- What is expected: Read the data, and whenever a line holds the word "reactions", report that line.

- Records from a collection:
Path2Models BMID000000140852: Glycolysis / Gluconeogenesis
Organism: Methanocaldococcus vulcanius (strain ATCC 700851 / DSM 12094 / M7)
34 reactions and 44 genes.
The model assigns no subsystems; reactions are grouped by the KEGG pathway of their KEGG reaction. Arrows are two-way because the pipeline did not curate directions.

reaction | equation | compartment | EC | gene rule | PMID
D-fructose-1,6-bisphosphate D-glyceraldehyde-3-phosphate-lyase (glycerone-phosphate-forming) | D-fructofuranose 1,6-bisphosphate(4-) ⇌ D-glyceraldehyde 3-phosphate + glycerone phosphate | intracellular | 4.1.2.13 | METVU_RS01820 [Metvu_0368] or fbp [Metvu_0943] or METVU_RS07045 [Metvu_1437] or MetaCyc_GHFP_374_MONOMER or MetaCyc_GHFP_1454_MONOMER | -
D-glyceraldehyde-3-phosphate aldose-ketose-isomerase | glycerone phosphate ⇌ D-glyceraldehyde 3-phosphate | intracellular | 5.3.1.1 | tpiA [Metvu_1713] or MetaCyc_GHFP_1748_MONOMER | -
D-glyceraldehyde-3-phosphate:NAD+ oxidoreductase (phosphorylating) | H(+) + NADH(2-) + 3-phosphonato-D-glyceroyl phosphate(4-) ⇌ D-glyceraldehyde 3-phosphate + NAD(+) + phosphate | intracellular | 1.2.1.12, 1.2.1.13, 1.2.1.59 | METVU_RS01925 [Metvu_0390] | -
D-glyceraldehyde-3-phosphate:NADP+ oxidoreductase (phosphorylating) | H(+) + 3-phosphonato-D-glyceroyl phosphate(4-) + NADPH ⇌ NADP(+) + D-glyceraldehyde 3-phosphate + phosphate | intracellular | 1.2.1.13, 1.2.1.59 | METVU_RS01925 [Metvu_0390] or MetaCyc_GHFP_396_MONOMER | -
D-glyceraldehyde-3-phosphate:ferredoxin oxidoreductase | 2 H(+) + 3-phospho-D-glycerate + 2 reduced ferredoxin ⇌ 2 oxidized ferredoxin + H2O + D-glyceraldehyde 3-phosphate | intracellular | 1.2.7.5, 1.2.7.6 | METVU_RS07460 [Metvu_1517] | -
D-glyceraldehyde 3-phosphate:NADP+ oxidoreductase | H2O + NADP(+) + D-glyceraldehyde 3-phosphate ⇌ 2 H(+) + 3-phospho-D-glycerate + NADPH | intracellular | 1.2.1.9 | METVU_RS07460 [Metvu_1517] | -
2-Phospho-D-glycerate 2,3-phosphomutase | 3-phospho-D-glycerate ⇌ 2-phospho-D-glycerate | intracellular | 5.4.2.1, 5.4.2.4 | apgM [Metvu_0722] or METVU_RS03810 [Metvu_0779] or MetaCyc_GHFP_733_MONOMER or MetaCyc_GHFP_790_MONOMER | -
2-phospho-D-glycerate hydro-lyase (phosphoenolpyruvate-forming) | H2O + phosphoenolpyruvate ⇌ 2-phospho-D-glycerate | intracellular | 4.2.1.11 | eno [Metvu_1625] or MetaCyc_GHFP_1657_MONOMER | -
ATP:3-phospho-D-glycerate 1-phosphotransferase | 3-phosphonato-D-glyceroyl phosphate(4-) + ADP ⇌ 3-phospho-D-glycerate + ATP | intracellular | 2.7.2.3 | METVU_RS02680 [Metvu_0544] or MetaCyc_GHFP_551_MONOMER | -
pyruvate:ferredoxin 2-oxidoreductase (CoA-acetylating) | H(+) + CO(2) + reduced ferredoxin + acetyl-CoA(4-) ⇌ CoA + oxidized ferredoxin + pyruvate | intracellular | 1.2.7.-, 1.2.7.1 | METVU_RS05660 [Metvu_1157] or porD [Metvu_1158] or porA [Metvu_1159] or porB [Metvu_1160] or METVU_RS06430 [Metvu_1312] or MetaCyc_GHFP_1170_MONOMER or MetaCyc_GHFP_1171_MONOMER or MetaCyc_GHFP_1173_MONOMER | -
ATP:pyruvate 2-O-phosphotransferase | pyruvate + ATP ⇌ H(+) + ADP + phosphoenolpyruvate | intracellular | 2.7.1.40 | pyk [Metvu_1106] or METVU_RS03355 [Metvu_0684] or ppsA [Metvu_0945] or MetaCyc_GHFP_1119_MONOMER | -
pyruvate:thiamin diphosphate acetaldehydetransferase (decarboxylating) | H(+) + H(+) + pyruvate + Thiamine diphosphate ⇌ CO(2) + 2-Hydroxyethyl-ThPP | intracellular | 1.2.4.1, 2.2.1.6, 4.1.1.1 | METVU_RS04510 [Metvu_0923] or METVU_RS06835 [Metvu_1395] or ilvN [Metvu_1653] or METVU_RS06430 [Metvu_1312] or METVU_RS05660 [Metvu_1157] or porD [Metvu_1158] or porA [Metvu_1159] or porB [Metvu_1160] | -
R03270 | H(+) + [Dihydrolipoyllysine-residue acetyltransferase] S-acetyldihydrolipoyllysine + Thiamine diphosphate ⇌ 2-Hydroxyethyl-ThPP + Enzyme N6-(lipoyl)lysine | intracellular | 1.2.4.1 | METVU_RS06430 [Metvu_1312] or METVU_RS05660 [Metvu_1157] or porD [Metvu_1158] or porA [Metvu_1159] or porB [Metvu_1160] | -
enzyme N6-(dihydrolipoyl)lysine:NAD+ oxidoreductase | H(+) + NADH(2-) + Enzyme N6-(lipoyl)lysine ⇌ dihydrolipoylprotein + NAD(+) | intracellular | 1.8.1.4 | METVU_RS06430 [Metvu_1312] or METVU_RS03405 [Metvu_0694] or METVU_RS06065 [Metvu_1237] or METVU_RS06070 [Metvu_1238] or METVU_RS07170 [Metvu_1461] or METVU_RS05660 [Metvu_1157] or porD [Metvu_1158] or porA [Metvu_1159] or porB [Metvu_1160] | -
acetyl-CoA:enzyme N6-(dihydrolipoyl)lysine S-acetyltransferase | dihydrolipoylprotein + acetyl-CoA(4-) ⇌ CoA + [Dihydrolipoyllysine-residue acetyltransferase] S-acetyldihydrolipoyllysine | intracellular | 2.3.1.12 | METVU_RS06430 [Metvu_1312] or METVU_RS05660 [Metvu_1157] or porD [Metvu_1158] or porA [Metvu_1159] or porB [Metvu_1160] | -
Acetaldehyde:NAD+ oxidoreductase | H2O + acetaldehyde + NAD(+) ⇌ 2 H(+) + NADH(2-) + acetate | intracellular | 1.17.1.4, 1.2.1.18, 1.2.1.19, 1.2.1.21, 1.2.1.22, 1.2.1.24, 1.2.1.28, 1.2.1.3, 1.2.1.31, 1.2.1.32, 1.2.1.36, 1.2.1.39, 1.2.1.41, 1.2.1.46, 1.2.1.47, 1.2.1.48, 1.2.1.5, 1.2.1.69, 1.2.1.8, 1.5.1.12 | MetaCyc_GHFP_775_MONOMER | -
Acetate:CoA ligase (ADP-forming) | CoA + acetate + ATP ⇌ acetyl-CoA(4-) + ADP + phosphate | intracellular | 6.2.1.13 | MetaCyc_GHFP_1334_MONOMER | -
Acetate:CoA ligase (AMP-forming) | diphosphate(3-) + AMP + acetyl-CoA(4-) ⇌ CoA + acetate + ATP | intracellular | 6.2.1.1 | MetaCyc_GHFP_1334_MONOMER | -
ethanol:NAD+ oxidoreductase | H(+) + NADH(2-) + acetaldehyde ⇌ ethanol + NAD(+) | intracellular | 1.1.1.1, 1.1.1.6, 1.1.1.71, 1.1.1.78 | - | -
D-Fructose-1,6-bisphosphate 1-phosphohydrolase | H2O + D-fructofuranose 1,6-bisphosphate(4-) ⇌ beta-D-fructofuranose 6-phosphate(2-) + phosphate | intracellular | 3.1.3.11 | fbp [Metvu_0943] or pfkC [Metvu_0786] | -
alpha-D-Glucose 6-phosphate ketol-isomerase | beta-D-fructofuranose 6-phosphate(2-) ⇌ alpha-D-glucose 6-phosphate(2-) | intracellular | 5.3.1.9 | pgi [Metvu_0785] or MetaCyc_GHFP_796_MONOMER | -
alpha-D-Glucose 6-phosphate ketol-isomerase | alpha-D-glucose 6-phosphate(2-) ⇌ beta-D-glucose 6-phosphate(2-) | intracellular | 5.1.3.15, 5.3.1.9 | pgi [Metvu_0785] | -
D-glucose-6-phosphate aldose-ketose-isomerase | beta-D-fructofuranose 6-phosphate(2-) ⇌ beta-D-glucose 6-phosphate(2-) | intracellular | 5.3.1.9 | pgi [Metvu_0785] or MetaCyc_GHFP_796_MONOMER | -
ADP:D-glucose 6-phosphotransferase | H(+) + AMP + beta-D-glucose 6-phosphate(2-) ⇌ beta-D-glucose + ADP | intracellular | 2.7.1.147 | pfkC [Metvu_0786] or MetaCyc_GHFP_797_MONOMER | -
ATP:beta-D-glucose 6-phosphotransferase | H(+) + beta-D-glucose 6-phosphate(2-) + ADP ⇌ beta-D-glucose + ATP | intracellular | 2.7.1.1, 2.7.1.2 | pfkC [Metvu_0786] | -
Polyphosphate:D-glucose 6-phosphotransferase | beta-D-glucose + an oligophosphate ⇌ an oligophosphate + beta-D-glucose 6-phosphate(2-) | intracellular | 2.7.1.63 | pfkC [Metvu_0786] | -
Polyphosphate:D-glucose 6-phosphotransferase | an oligophosphate + alpha-D-glucose ⇌ an oligophosphate + alpha-D-glucose 6-phosphate(2-) | intracellular | 2.7.1.63 | pfkC [Metvu_0786] | -
ADP:D-glucose 6-phosphotransferase | H(+) + AMP + alpha-D-glucose 6-phosphate(2-) ⇌ ADP + alpha-D-glucose | intracellular | 2.7.1.147 | pfkC [Metvu_0786] | -
ATP:alpha-D-glucose 6-phosphotransferase | H(+) + alpha-D-glucose 6-phosphate(2-) + ADP ⇌ ATP + alpha-D-glucose | intracellular | 2.7.1.1, 2.7.1.2 | pfkC [Metvu_0786] | -
alpha-D-Glucose 6-phosphate phosphohydrolase | H2O + alpha-D-glucose 6-phosphate(2-) ⇌ phosphate + alpha-D-glucose | intracellular | 3.1.3.9 | pfkC [Metvu_0786] | -
D-glucose 1-epimerase | beta-D-glucose ⇌ alpha-D-glucose | intracellular | 5.1.3.3 | - | -
alpha-D-Glucose 1-phosphate 1,6-phosphomutase | alpha-D-glucose 6-phosphate(2-) ⇌ alpha-D-glucose 1-phosphate(2-) | intracellular | 5.4.2.10, 5.4.2.2, 5.4.2.5, 5.4.2.6, 5.4.2.8 | MetaCyc_GHFP_1455_MONOMER | -
ADP:D-fructose-6-phosphate 1-phosphotransferase | H(+) + AMP + D-fructofuranose 1,6-bisphosphate(4-) ⇌ ADP + beta-D-fructofuranose 6-phosphate(2-) | intracellular | 2.7.1.146 | pfkC [Metvu_0786] or fbp [Metvu_0943] or MetaCyc_GHFP_797_MONOMER | -
ATP:D-fructose-6-phosphate 1-phosphotransferase | H(+) + D-fructofuranose 1,6-bisphosphate(4-) + ADP ⇌ ATP + beta-D-fructofuranose 6-phosphate(2-) | intracellular | 2.7.1.11 | pfkC [Metvu_0786] or fbp [Metvu_0943] | -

- Result:
34 reactions and 44 genes.
The model assigns no subsystems; reactions are grouped by the KEGG pathway of their KEGG reaction. Arrows are two-way because the pipeline did not curate directions.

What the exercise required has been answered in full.